Column: supp_gad.290940.116_Supplemental_Table_1.xlsx-DMEM_v_MEM72_DMEM_up-TargetID
Caption: Supplemental Material
Genes (1094): AARS2, AASS, ABCB10, ABCB6, ABCC2, ABCC4, ABI2, ACAD9, ACCS, ACOX3, ACSBG1, ACTR1B, ACY1, ADAM23, ADD3, ADGRG1, ADI1, ADORA1, ADSL, AGAP3, AGTPBP1, AHCY, AKAP12, ALDH16A1, ALDH1B1, ALDH7A1, ALG3, ALG9, AMDHD2, ANKDD1A, ANKRD16, ANKRD33, ANKRD39, ANKRD9, ANKS1A, ANLN, ANTKMT, ANXA6, APEH, APH1B, APOLD1, APOO, APRT, ARAP3, ARL17B, ARL4C, ARNT2, ARRB1, ASAH1, ASB4, ASB9, ASF1B, ASH2L, ASIC1, ASPM, ASTN2, ASXL1, ATAD2, ATAD3A, ATP10A, ATP10B, ATP2B4, ATP5F1D, AURKA, AURKB, AVEN, B4GALNT1, B4GALT7, B9D1, BACE2, BAIAP2L2, BAMBI, BARD1, BAX, BCAN, BCAP29, BCAS3, BCHE, BCKDHA, BCKDHB, BCKDK, BCL11A, BCL2, BCL2A1, BDH1, BEX1, BIRC5, BIRC7, BLM, BNC2, BOK, BOLA2, BOP1, BRCA1, BRD9, BRI3BP, BTD, BUB1, BUB1B, BUB3, BZW2, C1QTNF6, C1QTNF9B, C2CD5, CA14, CALML4, CAPG, CAPN3, CAPS, CARHSP1, CARMIL1, CBR3, CBX3, CCDC138, CCDC28B, CCDC34, CCDC88A, CCNA2, CCNB1, CCNB2, CCNE1, CCNE2, CCNF, CCNG1, CD151, CD200, CD320, CD83, CDC16, CDC20, CDC25A, CDC25B, CDC25C, CDC45, CDC7, CDCA2, CDCA3, CDCA4, CDCA5, CDCA7, CDCA7L, CDCA8, CDK10, CDK12, CDK18, CDK2, CDK5R1, CDK9, CDKN3, CDT1, CEACAM1, CENPA, CENPE, CENPF, CENPH, CENPI, CENPK, CENPL, CENPM, CENPN, CENPO, CENPP, CENPT, CENPU, CEP55, CEP78, CHAF1A, CHAF1B, CHCHD10, CHCHD5, CHCHD6, CHD1L, CHEK1, CHKB, CHMP6, CHRNA5, CHST12, CHST14, CHSY3, CHTF18, CIB2, CINP, CIP2A, CKAP2, CKAP2L, CKS2, CLCC1, CLDND2, CLN6, CLYBL, CNPY4, CNTNAP1, COA3, COBL, COMMD10, COMTD1, COPS6, COQ2, COQ3, CORO1B, CPN1, CPNE1, CPTP, CPVL, CRACD, CRTAP, CRYAB, CRYL1, CSE1L, CSK, CSPG4, CSTF3, CTCFL, CTLA4, CTPS1, CTSC, CTSV, CTTN, CXCL1, CXXC5, CYB561D2, CYFIP1, CYP27A1, D2HGDH, DAAM2, DAB2, DARS2, DAZ4, DBN1, DBNL, DCLK1, DCPS, DCT, DCTN1, DDX56, DEAF1, DEF8, DEPDC1, DEPDC1B, DESI1, DFFA, DGAT1, DGKQ, DHRS13, DIAPH2, DIAPH3, DIPK1A, DIPK1B, DLGAP5, DLX5, DNAJC14, DNAJC17, DNASE2B, DNM1L, DNMT1, DOCK10, DOCK7, DPP7, DPYSL3, DSCC1, DTL, DUS3L, DUSP10, DUSP22, DUT, DYNC1I1, DYNC2I2, E2F2, EBPL, ECM1, ECT2, EDNRB, EEF1B2, EEF2K, EEF2KMT, EEIG2, EIF3K, ELAC2, ELOA, ELOVL2, EMG1, EMILIN2, EML3, ENDOD1, ENG, ENOSF1, EPB41L2, EPHA3, EPHX2, EPS15L1, ERBB3, ERCC6L, ESCO2, ESPL1, EXO1, EXOC7, EXOSC4, EXTL3, F12, FABP5, FABP7, FAH, FAHD2A, FAHD2B, FAM124A, FAM167B, FAM174B, FAM177A1, FAM86B1, FAM89A, FANCB, FANCD2, FANCE, FANCG, FANCI, FANCL, FAR2, FARP1, FARSA, FBLN1, FBXL2, FBXL6, FBXL7, FBXO2, FBXO5, FEN1, FGD1, FHOD1, FIBP, FIGNL1, FKBP1A, FMNL2, FOXM1, FOXRED1, FOXRED2, FRMD6, FSTL1, FUT8, FXYD6, FZD7, G6PC3, GABRA5, GALE, GALK1, GALNT11, GALNT2, GALT, GAMT, GAPDHS, GAS1, GATD1, GBA1, GCAT, GCDH, GCNT2, GCNT3, GCSH, GEMIN4, GGH, GINS2, GINS4, GJB1, GLDC, GMNN, GMPPA, GMPPB, GMPR, GNB4, GNPTAB, GOLGA7B, GOLM1, GOSR2, GPAA1, GPATCH2, GPM6B, GPR19, GPRC5B, GPS1, GPSM2, GRAMD4, GRWD1, GSTM1, GSTO1, GSTZ1, GTF2H4, GTF2IRD2B, GTF3C6, GTSE1, GYG2, GYPC, GYS1, HACD1, HACL2, HADH, HAGHL, HAUS1, HAUS4, HAUS7, HAUS8, HDHD3, HECTD3, HELLS, HEMK1, HERC2, HES6, HEXD, HIBCH, HJURP, HMBS, HMGB2, HMGN2, HMMR, HNRNPA1, HNRNPA2B1, HNRNPAB, HNRNPD, HOMER2, HPGD, HPS4, HSD17B11, HSPA6, HYAL2, IAH1, ID1, ID2, ID3, IDH2, IDH3G, IFI27L2, IFI44, IFT122, IFT38, IGFBP1, IGFBP5, IGSF11, IGSF3, IMMT, IMPA2, IMPDH2, INCENP, INO80B, INPP4B, INTS1, IPO13, IPO4, IPO9, IRF4, ISM1, ITFG2, ITGA9, ITGB1BP1, ITGB3BP, ITPKA, ITPKB, IVD, IVNS1ABP, KANK1, KANK2, KAT2B, KATNB1, KCNIP3, KCNN2, KCTD12, KDELR3, KHSRP, KIF11, KIF14, KIF15, KIF17, KIF1C, KIF20A, KIF22, KIF23, KIF2C, KIF4A, KIFC1, KIT, KLF15, KLHDC4, KNTC1, KRABD3, KREMEN2, KRT27, KRTAP19-1, KYAT1, KYAT3, LAMA1, LAMA4, LARS2, LDHA, LDLRAD3, LFNG, LGALSL, LHPP, LIG1, LIG3, LIX1L, LMF2, LMNB1, LOC730098, LONRF1, LPCAT3, LRP8, LRR1, LRRC45, LRRFIP2, LSAMP, LSM5, LUM, LXN, LYST, LZTS1, MACROD1, MAD2L1, MAP3K11, MAP3K6, MAP4K2, MAP7, MAPK12, MAPK4, MAPK7, MAPK8IP2, MAPKAPK3, MARCKSL1, MAVS, MC1R, MCCC1, MCF2, MCM10, MCM2, MCM3, MCM4, MCM5, MCM6, MCM7, MCM8, MCRS1, MEA1, MED12, MED22, MED25, MELK, MELTF, MERTK, METRN, METTL1, MGMT, MICAL1, MIPEP, MITF, MLANA, MLLT11, MLPH, MMACHC, MND1, MNS1, MOB3B, MOCS1, MREG, MRPL11, MRPL12, MRPL15, MRPL23, MRPL27, MSH2, MSI2, MSRB1, MT1X, MTFMT, MTFP1, MTHFD1, MTMR4, MTX1, MUTYH, MYC, MYH10, MYO10, MYO18A, MYO19, MYO1A, MYO5A, MYO9B, NAA38, NABP1, NACC2, NAGLU, NAPRT, NARS2, NASP, NAT14, NAV2, NBL1, NCALD, NCAPD2, NCAPD3, NCAPG, NCAPG2, NCAPH2, NCKAP5, NDC80, NDST2, NDUFA7, NDUFAF3, NDUFB1, NDUFV3, NECAB3, NEDD9, NEK1, NEK2, NHP2, NIN, NIPSNAP2, NIT2, NLGN1, NME4, NOL3, NOP16, NPM3, NQO2, NRBP2, NRP2, NT5C, NTHL1, NUDT1, NUDT15, NUDT16, NUDT18, NUDT22, NUDT6, NUF2, NUP155, NUP205, NUP93, NUP98, NUSAP1, OAS3, OCA2, OGDHL, OGG1, OIP5, OLFM1, OMA1, ORC6, OSGEP, P2RX6, P3H3, PA2G4, PABIR2, PACSIN3, PAFAH1B3, PAQR4, PAQR8, PARD6G, PARP1, PARVB, PBK, PCBP4, PCDH7, PCLAF, PCNA, PCOLCE2, PCSK7, PCYT2, PDCD2, PDE3A, PDGFD, PDHB, PDK3, PDLIM7, PDSS1, PEMT, PFAS, PFKL, PFKM, PGM1, PGP, PHACTR1, PHF19, PHF23, PHKB, PHLDB2, PHTF1, PI15, PI4KB, PIGQ, PIK3C2B, PIK3CD, PIK3R2, PIMREG, PIP4P2, PIR, PKMYT1, PKN3, PKNOX2, PLA1A, PLA2G4A, PLAT, PLCG1, PLD1, PLEKHG3, PLEKHH1, PLEKHO2, PLK1, PLK4, PLP1, PLSCR1, PLSCR3, PLTP, PLXNA1, PLXNC1, PMF1, PMPCA, PNKD, PNKP, POC1A, POLA2, POLD1, POLD2, POLE2, POLQ, POLR2I, POLR2L, POLR3C, POLR3G, POLR3K, POMGNT1, POP1, POP5, POU3F1, PPAN, PPDPF, PPEF1, PPIC, PPP2R2D, PRAG1, PRC1, PREP, PRIM1, PRKCD, PRKCH, PRKD3, PRMT1, PRMT6, PROCR, PRORP, PRPS2, PRR11, PRR3, PRR5, PSEN2, PSMA2, PSMB10, PSMB6, PSMD1, PSME3, PSRC1, PTGES2, PTGFRN, PTMA, PTRH1, PTTG1, PUSL1, PYCARD, QPRT, QTRT1, RAB27A, RAB32, RAB38, RACGAP1, RAD51AP1, RAD51D, RAD54L, RANBP1, RASA3, RBBP9, RBMX, RCAN3, RDH13, RECQL4, RELL2, RENBP, RER1, RFC2, RFC3, RFC5, RFX5, RFXANK, RGL1, RGS1, RGS12, RGS20, RHBDF2, RHOT2, RIPK4, RLBP1, RMI1, RMND5B, RNASEH2A, RNF144A, RNF19A, RNF213, RNF31, ROBO2, ROPN1, ROPN1B, RPL13, RPL14, RPL23A, RPL8, RPS26, RPS6KA4, RPS6KA5, RPUSD3, RPUSD4, RRBP1, RRM1, RRM2, RRP1, RRP7A, RTKN, RTN4, RTP4, RUMY4, RUSC1, RUVBL2, SACK1D, SARS2, SASS6, SCARB1, SCLY, SEMA5A, SEMA6A, SERINC5, SERPINF1, SESTD1, SETDB2, SGCD, SGO1, SGO2, SGSH, SGSM2, SH3GLB2, SHCBP1, SHPK, SHTN1, SIDT2, SIGMAR1, SIRPA, SKA1, SKP2, SLC11A2, SLC12A2, SLC19A1, SLC19A3, SLC24A5, SLC25A1, SLC25A10, SLC25A11, SLC25A13, SLC25A15, SLC25A16, SLC25A6, SLC26A4, SLC27A3, SLC29A1, SLC2A1, SLC2A4RG, SLC2A6, SLC33A2, SLC37A4, SLC38A10, SLC38A6, SLC39A11, SLC43A3, SLC45A2, SLC5A6, SLC67A1, SLC7A2, SLX1A, SLX4, SMARCA1, SMARCD2, SMC2, SMC4, SMPD2, SMPDL3A, SMYD3, SMYD4, SNAI2, SNAP25, SNRNP25, SNRNP35, SNUPN, SNX10, SNX21, SNX5, SNX8, SORBS1, SORD, SOX10, SOX13, SPACA6, SPARC, SPATS1, SPC24, SPC25, SPCS3, SPDL1, SPG7, SPIDR, SPIN4, SPIRE2, SPP1, SPRYD4, SRGN, SRI, SRM, SRPX, SRSF1, SRSF2, SRSF7, SSBP4, SSX1, SSX3, ST3GAL4, ST3GAL6, ST6GAL1, ST6GALNAC4, ST8SIA1, STARD5, STAU2, STEAP1, STEAP3, STIL, STK25, STK32B, STK39, STMN1, STUB1, STX7, STXBP6, SUCLG2, SULT1A1, SULT1A2, SULT1A3, SULT1A4, SUV39H1, SYDE1, SYNGR1, TACC3, TAF1C, TAX1BP3, TBC1D10B, TBC1D16, TBC1D7, TBCD, TCF25, TCIRG1, TCN1, TDP1, TDRD7, TEAD2, TEAD4, TESK2, TF, TFAP2A, TFF3, TGM2, THOC6, TIGD5, TIMELESS, TIMP2, TIPE1, TIPIN, TK1, TLNRD1, TM4SF18, TMC6, TMED1, TMEM120A, TMEM132A, TMEM141, TMEM160, TMEM164, TMEM175, TMEM177, TMEM198, TMEM201, TMEM51, TMOD2, TMPO, TMSB15A, TNFAIP3, TNFRSF14, TNS1, TOMM40L, TOP1MT, TOP2A, TP53TG3, TPCN2, TPX2, TRAF3IP2, TRAP1, TRIM28, TRIM32, TRIM51, TRIM63, TRIOBP, TRIP13, TROAP, TRPM1, TRPT1, TRPV2, TSKU, TSPAN10, TSPAN14, TSPO, TTC12, TTC27, TTC31, TTF2, TTK, TTLL12, TTYH2, TTYH3, TUB, TUBA1A, TUBA1C, TUBA3D, TUBB, TUBB2A, TUBB3, TUBB4B, TUBG1, TUBGCP6, TXN2, TYMS, TYRP1, TYW2, UAP1L1, UBA7, UBE2C, UBE2T, UBL7, UBR7, UBTF, UBXN11, UCK2, UCKL1, UGCG, UHRF1, UNG, UNK, UNKL, USP13, USP48, USP5, VARS1, VCP, VEGFB, VEPH1, VPS26B, VPS28, VRK1, VWA8, WDFY1, WDFY2, WDR13, WDR4, WDR55, WDR72, WDR77, WDR91, WFDC1, XPNPEP1, XPO1, XRCC3, XYLB, ZBTB25, ZBTB42, ZDHHC12, ZDHHC16, ZFYVE16, ZFYVE19, ZMYM3, ZNF142, ZNF226, ZNF518B, ZNF589, ZNF689, ZNF703, ZNRD2, ZWILCH, ZWINT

__________________________________________________

Return the lines above precisely as they appear, beginning at the first line and ending at the line with "Caption: Supplemental Material", and nothing after it.

* _Response to this task_
Column: supp_gad.290940.116_Supplemental_Table_1.xlsx-DMEM_v_MEM72_DMEM_up-TargetID
Caption: Supplemental Material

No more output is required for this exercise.